## [PROBLEM DESCRIPTION]
Reproduce, exactly and in full, only the lines below from the one containing "- cetn4 (centrin" through the one containing "- dact2 (dishevelled".

BEGIN DATA PROVIDED

Genes expressed here (83):
- aldh1a2 (aldehyde dehydrogenase 1 family, member A2): (Pharyngula:Prim-5, RNA in situ) PMID:16774994; (Segmentation:5-9 somites, RNA in situ) PMID:16774994
- aplnrb (apelin receptor b): (Segmentation:5-9 somites, RNA in situ) PMID:17336905
- aqp8b (aquaporin 8b): (Segmentation:5-9 somites, RNA in situ) PMID:27264560
- atp1a1a.1 (ATPase Na+/K+ transporting subunit alpha 1a, tandem duplicate 1): (Segmentation:14-19 somites, RNA in situ) PMID:16628609
- atp1a1a.2 (ATPase Na+/K+ transporting subunit alpha 1a, tandem duplicate 2): (Pharyngula:Prim-5, RNA in situ) PMID:17257056
- atp1b1a (ATPase Na+/K+ transporting subunit beta 1a): (Pharyngula:Prim-5, RNA in situ) PMID:17257056
- bmp4 (bone morphogenetic protein 4): (Segmentation:10-13 somites, RNA in situ) PMID:18305125; (Segmentation:14-19 somites, RNA in situ) PMID:18305125
- brca2 (BRCA2 DNA repair associated): (Segmentation:10-13 somites, RNA in situ) PMID:28579318; (Segmentation:10-13 somites, RNA in situ) PMID:29707605
- calm1a (calmodulin 1a): (Segmentation:1-4 somites, RNA in situ) PMID:20828405; (Segmentation:5-9 somites, RNA in situ) PMID:20828405
- ccbe1 (collagen and calcium binding EGF domains 1): (Segmentation:14-19 somites, RNA in situ) PMID:19287381
- cdh17 (cadherin 17, LI cadherin (liver-intestine)): (Segmentation:14-19 somites, RNA in situ) PMID:27996936
- cdh2 (cadherin 2, type 1, N-cadherin (neuronal)): (Gastrula:Bud, RNA in situ) PMID:17826762
- cdx4 (caudal type homeobox 4): (Segmentation:1-4 somites, RNA in situ) PMID:24008197
- cebpa (CCAAT enhancer binding protein alpha): (Segmentation:1-4 somites, RNA in situ) PMID:20828405; (Segmentation:5-9 somites, RNA in situ) PMID:20828405
- cetn4 (centrin 4): (Pharyngula:Prim-5, RNA in situ) PMID:17257056
- chpfa (chondroitin polymerizing factor a): (Segmentation:14-19 somites, RNA in situ) PMID:23703795; (Segmentation:5-9 somites, RNA in situ) PMID:23703795
- dact2 (dishevelled binding antagonist of beta catenin 2): (Segmentation:5-9 somites, RNA in situ) PMID:15188426
- dlc (deltaC): (Segmentation:5-9 somites, RNA in situ) PMID:17953490
- dnaaf1 (dynein axonemal assembly factor 1): (Segmentation:10-13 somites, RNA in situ) PMID:18178183
- dnmt3aa (DNA methyltransferase 3 alpha a): (Segmentation:10-13 somites, RNA in situ) PMID:24509247
- drl (draculin): (Segmentation:1-4 somites, RNA in situ) PMID:20828405; (Segmentation:5-9 somites, RNA in situ) PMID:20828405
- efhc2 (EF-hand domain containing 2): (Segmentation:5-9 somites, RNA in situ) PMID:30349665
- emx1 (empty spiracles homeobox 1): (Segmentation:10-13 somites, RNA in situ) PMID:30575756
- etsrp (ETS1-related protein): (Segmentation:10-13 somites, RNA in situ) PMID:18787069
- fli1 (Fli-1 proto-oncogene, ETS transcription factor): (Segmentation:5-9 somites, RNA in situ) PMID:15936346
- foxc1a (forkhead box C1a): (Segmentation:5-9 somites, RNA in situ) PMID:21871448; (Segmentation:14-19 somites, RNA in situ) PMID:21871448
- foxj1a (forkhead box J1a): (Segmentation:10-13 somites, RNA in situ) PMID:20937855
- gata1a (GATA binding protein 1a): (Segmentation:10-13 somites, RNA in situ) PMID:27406002; (Segmentation:10-13 somites, RNA in situ) PMID:18787069; 1 more
- gb:bi430182: (Segmentation:5-9 somites, RNA in situ) PMID:20828405; (Segmentation:1-4 somites, RNA in situ) PMID:20828405
- gdnfa (glial cell derived neurotrophic factor a): (Segmentation:10-13 somites, RNA in situ) PMID:11237470; (Pharyngula:Prim-5, RNA in situ) PMID:11237470; 1 more
- greb1l (GREB1 like retinoic acid receptor coactivator): (Segmentation:1-4 somites, RNA in situ) PMID:28739660
- gtpbp1 (GTP binding protein 1): (Segmentation:1-4 somites, RNA in situ) PMID:20828405; (Segmentation:5-9 somites, RNA in situ) PMID:20828405
- her12 (hairy-related 12): (Gastrula:Bud, RNA in situ) PMID:16544152
- hey1 (hes related family bHLH transcription factor with YRPW motif 1): (Segmentation:14-19 somites, RNA in situ) PMID:21871448
- hmbsa (hydroxymethylbilane synthase a): (Segmentation:1-4 somites, RNA in situ) PMID:20828405; (Segmentation:5-9 somites, RNA in situ) PMID:20828405
- hnf1ba (HNF1 homeobox Ba): (Segmentation:10-13 somites, RNA in situ) PMID:18945197; (Segmentation:1-4 somites, RNA in situ) PMID:11731484; 2 more
- hnf1bb (HNF1 homeobox Bb): (Segmentation:10-13 somites, RNA in situ) PMID:18945197; (Gastrula:Bud, RNA in situ) PMID:18945197
- igf2b (insulin like growth factor 2b): (Segmentation:14-19 somites, RNA in situ) PMID:18566124; (Pharyngula:Prim-5, RNA in situ) PMID:18566124
- jag1b (jagged canonical Notch ligand 1b): (Segmentation:5-9 somites, RNA in situ) PMID:21871448
- jag2b (jagged canonical Notch ligand 2b): (Segmentation:5-9 somites, RNA in situ) PMID:17257056; (Segmentation:5-9 somites, RNA in situ) PMID:17953490; 6 more
- kdrl (kinase insert domain receptor like): (Segmentation:10-13 somites, RNA in situ) PMID:16457800; (Segmentation:10-13 somites, RNA in situ) PMID:18787069
- large2 (LARGE xylosyl- and glucuronyltransferase 2): (Segmentation:5-9 somites, RNA in situ) PMID:18632251
- lhx1a (LIM homeobox 1a): (Gastrula:Bud, RNA in situ) PMID:18787069; (Segmentation:5-9 somites, RNA in situ) PMID:22274699; 1 more
- mecom (MDS1 and EVI1 complex locus): (Segmentation:5-9 somites, RNA in situ) PMID:17953490; (Segmentation:5-9 somites, RNA in situ) PMID:16574097; 1 more
- myod1 (myogenic differentiation 1): (Segmentation:5-9 somites, RNA in situ) PMID:16316642; (Segmentation:10-13 somites, RNA in situ) PMID:16316642
- ncs1a (neuronal calcium sensor 1a): (Segmentation:1-4 somites, RNA in situ) PMID:15898063
- nol4lb (nucleolar protein 4-like b): (Segmentation:10-13 somites, RNA in situ) PMID:26934290; (Segmentation:5-9 somites, RNA in situ) PMID:26934290
- notch1a (notch receptor 1a): (Segmentation:10-13 somites, RNA in situ) PMID:17257056
- notch3 (notch receptor 3): (Segmentation:10-13 somites, RNA in situ) PMID:17257056; (Segmentation:5-9 somites, RNA in situ) PMID:15921674
- odad3 (outer dynein arm docking complex subunit 3): (Segmentation:10-13 somites, RNA in situ) PMID:25192045; (Segmentation:20-25 somites, RNA in situ) PMID:25192045
- osr1 (odd-skipped related transcription factor 1): (Segmentation:14-19 somites, RNA in situ) PMID:24722440; (Segmentation:10-13 somites, RNA in situ) PMID:22129829; 4 more
- osr2 (odd-skipped related transciption factor 2): (Segmentation:10-13 somites, RNA in situ) PMID:22129829; (Pharyngula:Prim-5, RNA in situ) PMID:22129829; 1 more
- pax2a (paired box 2a): (Pharyngula:Prim-5, RNA in situ) PMID:18787069; (Gastrula:Bud, RNA in situ) PMID:28359809; 30 more
- pax8 (paired box 8): (Segmentation:5-9 somites, RNA in situ) PMID:17953490; (Segmentation:10-13 somites, RNA in situ) PMID:9671580; 1 more
- ponzr1 (plac8 onzin related protein 1): (Segmentation:5-9 somites, RNA in situ) PMID:22274699
- ppargc1a (peroxisome proliferator-activated receptor gamma, coactivator 1 alpha): (Segmentation:5-9 somites, RNA in situ) PMID:30475208; (Segmentation:20-25 somites, RNA in situ) PMID:30475208; 1 more
- ptger2a (prostaglandin E receptor 2a (subtype EP2)): (Segmentation:10-13 somites, RNA in situ) PMID:27996936; (Segmentation:20-25 somites, RNA in situ) PMID:27996936; 2 more
- ptger4a (prostaglandin E receptor 4 (subtype EP4) a): (Segmentation:10-13 somites, RNA in situ) PMID:27996936; (Segmentation:14-19 somites, RNA in situ) PMID:27996936
- ptgs1 (prostaglandin-endoperoxide synthase 1): (Segmentation:5-9 somites, RNA in situ) PMID:15936346
- ren (renin): (Pharyngula:Prim-5, RNA in situ) PMID:14645735
- rfx2 (regulatory factor X, 2 (influences HLA class II expression)): (Pharyngula:Prim-5, RNA in situ) PMID:17257056
- sh3kbp1 (SH3-domain kinase binding protein 1): (Segmentation:14-19 somites, RNA in situ) PMID:23539215
- sim1a (SIM bHLH transcription factor 1a): (Segmentation:5-9 somites, RNA in situ) PMID:16574097
- six2a (SIX homeobox 2a): (Segmentation:14-19 somites, RNA in situ) PMID:18305125; (Segmentation:14-19 somites, RNA in situ) PMID:37952044; 1 more
- six2b (SIX homeobox 2b): (Segmentation:14-19 somites, RNA in situ) PMID:37952044; (Segmentation:10-13 somites, RNA in situ) PMID:37952044
- slc12a2 (solute carrier family 12 member 2): (Segmentation:1-4 somites, RNA in situ) PMID:19633174
- slc12a3 (solute carrier family 12 member 3): (Segmentation:14-19 somites, RNA in situ) PMID:25078510
- slc20a1a (solute carrier family 20 member 1a): (Pharyngula:Prim-5, RNA in situ) PMID:32850778; (Segmentation:14-19 somites, RNA in situ) PMID:32850778
- slc2a1a (solute carrier family 2 member 1a): (Segmentation:5-9 somites, RNA in situ) PMID:31188030
- slc4a4a (solute carrier family 4 member 4a): (Segmentation:14-19 somites, RNA in situ) PMID:25078510
- tal1 (T-cell acute lymphocytic leukemia 1): (Segmentation:10-13 somites, RNA in situ) PMID:18787069
- tbx2a (T-box transcription factor 2a): (Segmentation:14-19 somites, RNA in situ) PMID:27840199; (Segmentation:20-25 somites, RNA in situ) PMID:27840199
- tbx2b (T-box transcription factor 2b): (Segmentation:20-25 somites, RNA in situ) PMID:27840199; (Segmentation:14-19 somites, RNA in situ) PMID:27840199
- tjp2a (tight junction protein 2a (zona occludens 2)): (Segmentation:14-19 somites, RNA in situ) PMID:25460834
- twist1a (twist family bHLH transcription factor 1a): (Segmentation:5-9 somites, RNA in situ) PMID:19565261; (Segmentation:5-9 somites, RNA in situ) PMID:17929053; 4 more
- wnt2ba (wingless-type MMTV integration site family, member 2Ba): (Segmentation:10-13 somites, RNA in situ) PMID:22129829; (Segmentation:10-13 somites, RNA in situ) PMID:36359386; 3 more
- wnt2bb (wingless-type MMTV integration site family, member 2Bb): (Segmentation:26+ somites, RNA in situ) PMID:22129829; (Segmentation:20-25 somites, RNA in situ) PMID:22129829
- wnt8a (wingless-type MMTV integration site family, member 8a): (Gastrula:Bud, RNA in situ) PMID:28359809; (Segmentation:14-19 somites, RNA in situ) PMID:28359809; 1 more
- wt1a (WT1 transcription factor a): (Segmentation:5-9 somites, RNA in situ) PMID:19395640; (Segmentation:5-9 somites, RNA in situ) PMID:17953490; 5 more
- wt1b (WT1 transcription factor b): (Segmentation:1-4 somites, RNA in situ) PMID:16292775; (Segmentation:10-13 somites, RNA in situ) PMID:16292775; 1 more
- wwtr1 (WW domain containing transcription regulator 1): (Gastrula:Bud, RNA in situ) PMID:26248207
- yap1 (Yes1 associated transcriptional regulator): (Segmentation:5-9 somites, RNA in situ) PMID:26157348
- znfl2a (zinc finger-like gene 2a): (Segmentation:5-9 somites, RNA in situ) PMID:16532340; (Segmentation:10-13 somites, RNA in situ) PMID:16532340; 1 more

END DATA PROVIDED

## [REPLY TO THE TASK]
- cetn4 (centrin 4): (Pharyngula:Prim-5, RNA in situ) PMID:17257056
- chpfa (chondroitin polymerizing factor a): (Segmentation:14-19 somites, RNA in situ) PMID:23703795; (Segmentation:5-9 somites, RNA in situ) PMID:23703795
- dact2 (dishevelled binding antagonist of beta catenin 2): (Segmentation:5-9 somites, RNA in situ) PMID:15188426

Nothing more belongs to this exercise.